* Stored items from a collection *
◆ ◆ ◆ ◆ ◆ ◆ ◆

Cyanoamino acid metabolism in Burkholderia aenigmatica
Subsystem of 2015348.3 (emmamglass/ProbioticsAndWomensHealth), a genome-scale metabolic model of Burkholderia aenigmatica. It holds 6 reactions and 21 genes.
The model file names no subsystems; reactions are grouped by the subsystem or pathway that their identifiers have in BiGG, VMH, KEGG or MetaCyc.

1. Formamidase (rxn33524_c), EC 3.5.1.49
   Formamide + H2O -> NH3 + Formate  (cytosol)
   Genes: cbw:RR42_m2506 or dih:G7047_13325

2. (R)-Prunasin beta-D-glucohydrolase (rxn15343_c), EC 3.2.1.118
   H2O + (R)-Prunasin <-> Mandelonitrile + ALPHA-D-GLUCOSE  (cytosol)
   Genes: bur:Bcep18194_B1822 or mfol:DXT68_14260 or bcep:APZ15_17365 or lxy:O159_27230 or xhy:FZ025_16700 or bam:Bamb_2987 or bam:Bamb_3266 or now:GBF35_11770 or cai:Caci_3493 or noa:BKM31_32915

3. amygdalin beta-glucosidase (rxn15387_c), EC 3.2.1.117
   (R)-Prunasin + ALPHA-D-GLUCOSE <-> (R)-Amygdalin + H2O  (cytosol)
   Genes: bur:Bcep18194_B1822 or mfol:DXT68_14260 or bcep:APZ15_17365 or lxy:O159_27230 or xhy:FZ025_16700 or bam:Bamb_2987 or bam:Bamb_3266 or now:GBF35_11770 or cai:Caci_3493 or noa:BKM31_32915

4. (5-Glutamyl)-peptide:amino-acid 5-glutamyltransferase (rxn02791_c), EC 2.3.2.2
   L-3-Cyanoalanine + L-Glutamate <-> gamma-Glutamyl-beta-cyanoalanine + H2O  (cytosol)
   Genes: bcon:NL30_33560 or amd:AMED_0106 or bur:Bcep18194_A6001 or roo:G5S37_31785 or bur:Bcep18194_A6223 or bur:Bcep18194_B1850 or bur:Bcep18194_B0996

5. alpha-Aminopropiononitrile aminohydrolase (rxn15410_c), EC 3.5.5.1
   alpha-Aminopropiononitrile + 2 H2O + H+ <-> NH3 + D-Alanine  (cytosol)
   Genes: dar:Daro_3329 or bcon:NL30_20595

6. gamma-Amino-gamma-cyanobutanoate aminohydrolase (rxn15274_c), EC 3.5.5.1
   4-Amino-4-cyanobutanoic acid + 2 H2O <-> D-Glutamate + NH3  (cytosol)
   Genes: dar:Daro_3329 or bcon:NL30_20595

Genes: cbw:RR42_m2506, dih:G7047_13325, bur:Bcep18194_B1822, mfol:DXT68_14260, bcep:APZ15_17365, lxy:O159_27230, xhy:FZ025_16700, bam:Bamb_2987, bam:Bamb_3266, now:GBF35_11770, cai:Caci_3493, noa:BKM31_32915, bcon:NL30_33560, amd:AMED_0106, bur:Bcep18194_A6001, roo:G5S37_31785, bur:Bcep18194_A6223, bur:Bcep18194_B1850, bur:Bcep18194_B0996, dar:Daro_3329, bcon:NL30_20595
A KEGG organism pathway
Organism: Alteromonas mediterranea U8 (Prokaryotes > Bacteria > other Gammaproteobacteria > Alteromonas)

## Interactions and regulation (reference wiring, genes placed by orthology)
* I634_01970 [cheA]/I634_02010 [cheA]/I634_05475 [cheA] activates I634_01975 [cheY] group (I634_01975 [cheY], I634_02015 [cheY], I634_05465 [cheY], I634_06520 [cheY]), I634_01940 [cheB]/I634_01985 [cheB]/I634_05480 [cheB] and I634_05205 [cheV]/I634_13425 [cheV] by phosphorylation.
* I634_01940 [cheB]/I634_01985 [cheB]/I634_05480 [cheB] activates and inhibits I634_00960 [mcp] group (I634_00960 [mcp], I634_01955 [mcp], I634_01960 [mcp], I634_01980 [mcp], I634_02000 [mcp], I634_02020 [mcp], I634_02305 [mcp], I634_03230 [mcp], I634_03550 [mcp], I634_03660 [mcp], I634_03925 [mcp], I634_11910 [mcp], I634_13165 [mcp], I634_15925 [mcp]) and I634_14215 [aer]/I634_18015 [aer] by demethylation.
* I634_14215 [aer]/I634_18015 [aer] activates the complex of I634_01965 [cheW] group (I634_01965 [cheW], I634_02005 [cheW], I634_05490 [cheW], I634_05495 [cheW]) + I634_01970 [cheA]/I634_02010 [cheA]/I634_05475 [cheA].
* I634_00960 [mcp] group activates the complex of I634_01965 [cheW] group + I634_01970 [cheA]/I634_02010 [cheA]/I634_05475 [cheA].
* I634_01975 [cheY] group acts indirectly on the complex of fliN + fliM + fliG.
* I634_01975 [cheY] group dissociates from I634_16155 [cheC].
* I634_16155 [cheC] binds I634_01945 [cheD]/I634_01990 [cheD].
* I634_01945 [cheD]/I634_01990 [cheD] activates I634_00960 [mcp] group and I634_14215 [aer]/I634_18015 [aer].
* The complex of fliN + fliM + fliG acts indirectly on the complex of I634_12770 [motA] + motB.
* I634_01950 [cheR]/I634_01995 [cheR]/I634_05210 [cheR] activates and inhibits I634_00960 [mcp] group and I634_14215 [aer]/I634_18015 [aer] by methylation.
* I634_05470 [cheZ] inhibits I634_01975 [cheY] group by dephosphorylation.
* I634_17925 [cheX] inhibits I634_01975 [cheY] group by dephosphorylation.
* fliN inhibits I634_01975 [cheY] group by dephosphorylation.

## Genes
* I634_00960: methyl-accepting chemotaxis protein [K03406]
* I634_01955: methyl-accepting chemotaxis sensory transducer with Pas/Pac sensor [K03406]
* I634_01960: methyl-accepting chemotaxis sensory transducer with Pas/Pac sensor [K03406]
* I634_01980: methyl-accepting chemotaxis protein [K03406]
* I634_02000: Pas/Pac sensor containing methyl-accepting chemotaxis sensory transducer [K03406]
* I634_02020: methyl-accepting chemotaxis protein [K03406]
* I634_02305: methyl-accepting chemotaxis protein [K03406]
* I634_03230: chemotaxis sensory protein [K03406]
* I634_03550: chemotaxis transducer [K03406]
* I634_03660: methyl-accepting chemotaxis protein [K03406]
* I634_03925: methyl-accepting chemotaxis protein [K03406]
* I634_11910: methyl-accepting chemotaxis protein [K03406]
* I634_13165: methyl-accepting chemotaxis protein [K03406]
* I634_15925: methyl-accepting chemotaxis sensory transducer with Pas/Pac sensor [K03406]
* I634_14215: aerotaxis sensory transducer [K03776]
* I634_18015: methyl-accepting chemotaxis protein [K03776]
* I634_01970: two-component sensor (CheA) [K03407; EC 2.7.13.3]
* I634_02010: two-component sensor CheA [K03407; EC 2.7.13.3]
* I634_05475: chemotaxis protein cheA [K03407; EC 2.7.13.3]
* I634_01965: CheW protein [K03408]
* I634_02005: CheW protein [K03408]
* I634_05490: CheW protein [K03408]
* I634_05495: chemotaxis protein CheW [K03408]
* I634_01975: chemotaxis protein CheY [K03413]
* I634_02015: chemotaxis protein CheY [K03413]
* I634_05465: chemotaxis protein CheY [K03413]
* I634_06520: chemotaxis protein CheY/response regulator receiver domain-containing protein [K03413]
* I634_16155: chemotaxis protein CheC [K03410]
* I634_05470: chemotaxis protein cheZ [K03414]
* I634_17925: CheC-like protein [K03409]
* I634_01940: chemotaxis-specific protein-glutamate methyltransferase [K03412; EC 3.1.1.61, 3.5.1.44]
* I634_01985: chemotaxis-specific methylesterase [K03412; EC 3.1.1.61, 3.5.1.44]
* I634_05480: chemotaxis-specific protein-glutamate methyltransferase [K03412; EC 3.1.1.61, 3.5.1.44]
* I634_05205: chemotaxis protein [K03415]
* I634_13425: chemotaxis protein CheV [K03415]
* I634_01945: chemoreceptor glutamine deamidase CheD [K03411; EC 3.5.1.44]
* I634_01990: chemoreceptor glutamine deamidase CheD [K03411; EC 3.5.1.44]
* I634_01950: protein-glutamate O-methyltransferase [K00575; EC 2.1.1.80]
* I634_01995: protein-glutamate O-methyltransferase [K00575; EC 2.1.1.80]
* I634_05210: chemotaxis protein methyltransferase CheR [K00575; EC 2.1.1.80]
* fliG (I634_05380): flagellar motor switch protein G [K02410]
* fliM (I634_05410): flagellar motor switch protein FliM [K02416]
* fliN (I634_05415): flagellar motor switch protein [K02417]
* I634_12770: flagellar motor protein PomA [K02556]
* motB (I634_12765): flagellar motor protein MotB [K02557]

The pathway described above: Bacterial chemotaxis - Alteromonas mediterranea U8
KEGG pathway amao02030
Class: Cellular Processes > Cell motility

Chemotaxis is the process by which cells sense chemical gradients in their environment and then move towards more favorable conditions. In chemotaxis, events at the receptors control autophosphorylation of the CheA histidine kinase, and the phosphohistidine is the substrate for the response regulator CheY, which catalyzes the transfer of the phosphoryl group to a conserved aspartate. The resulting CheY-P can interact with the switch mechanism in the motor. This interaction causes a change in behavior, such as in direction or speed of rotation of flagella.
A KEGG organism pathway
Organism: Anopheles coluzzii (Eukaryotes > Animals > Insects > Diptera)
Only part of this genome's gene assignments is listed here.

Genes:
- Fas2 (120961053): fasciclin-2 isoform X1 [K06491]

Name of this pathway: Virion - Ebolavirus, Lyssavirus and Morbillivirus - Anopheles coluzzii
KEGG pathway acoz03265
Class: Genetic Information Processing > Information processing in viruses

◆ ◆ ◆ ◆ ◆ ◆ ◆

Please output exactly the lines between the one holding "I634_01945 [cheD]/I634_01990 [cheD]." and the one holding "I634_01965: CheW protein [K03408]" in the records above, inclusive, and nothing more.

* Response area *
* I634_16155 [cheC] binds I634_01945 [cheD]/I634_01990 [cheD].
* I634_01945 [cheD]/I634_01990 [cheD] activates I634_00960 [mcp] group and I634_14215 [aer]/I634_18015 [aer].
* The complex of fliN + fliM + fliG acts indirectly on the complex of I634_12770 [motA] + motB.
* I634_01950 [cheR]/I634_01995 [cheR]/I634_05210 [cheR] activates and inhibits I634_00960 [mcp] group and I634_14215 [aer]/I634_18015 [aer] by methylation.
* I634_05470 [cheZ] inhibits I634_01975 [cheY] group by dephosphorylation.
* I634_17925 [cheX] inhibits I634_01975 [cheY] group by dephosphorylation.
* fliN inhibits I634_01975 [cheY] group by dephosphorylation.

## Genes
* I634_00960: methyl-accepting chemotaxis protein [K03406]
* I634_01955: methyl-accepting chemotaxis sensory transducer with Pas/Pac sensor [K03406]
* I634_01960: methyl-accepting chemotaxis sensory transducer with Pas/Pac sensor [K03406]
* I634_01980: methyl-accepting chemotaxis protein [K03406]
* I634_02000: Pas/Pac sensor containing methyl-accepting chemotaxis sensory transducer [K03406]
* I634_02020: methyl-accepting chemotaxis protein [K03406]
* I634_02305: methyl-accepting chemotaxis protein [K03406]
* I634_03230: chemotaxis sensory protein [K03406]
* I634_03550: chemotaxis transducer [K03406]
* I634_03660: methyl-accepting chemotaxis protein [K03406]
* I634_03925: methyl-accepting chemotaxis protein [K03406]
* I634_11910: methyl-accepting chemotaxis protein [K03406]
* I634_13165: methyl-accepting chemotaxis protein [K03406]
* I634_15925: methyl-accepting chemotaxis sensory transducer with Pas/Pac sensor [K03406]
* I634_14215: aerotaxis sensory transducer [K03776]
* I634_18015: methyl-accepting chemotaxis protein [K03776]
* I634_01970: two-component sensor (CheA) [K03407; EC 2.7.13.3]
* I634_02010: two-component sensor CheA [K03407; EC 2.7.13.3]
* I634_05475: chemotaxis protein cheA [K03407; EC 2.7.13.3]
* I634_01965: CheW protein [K03408]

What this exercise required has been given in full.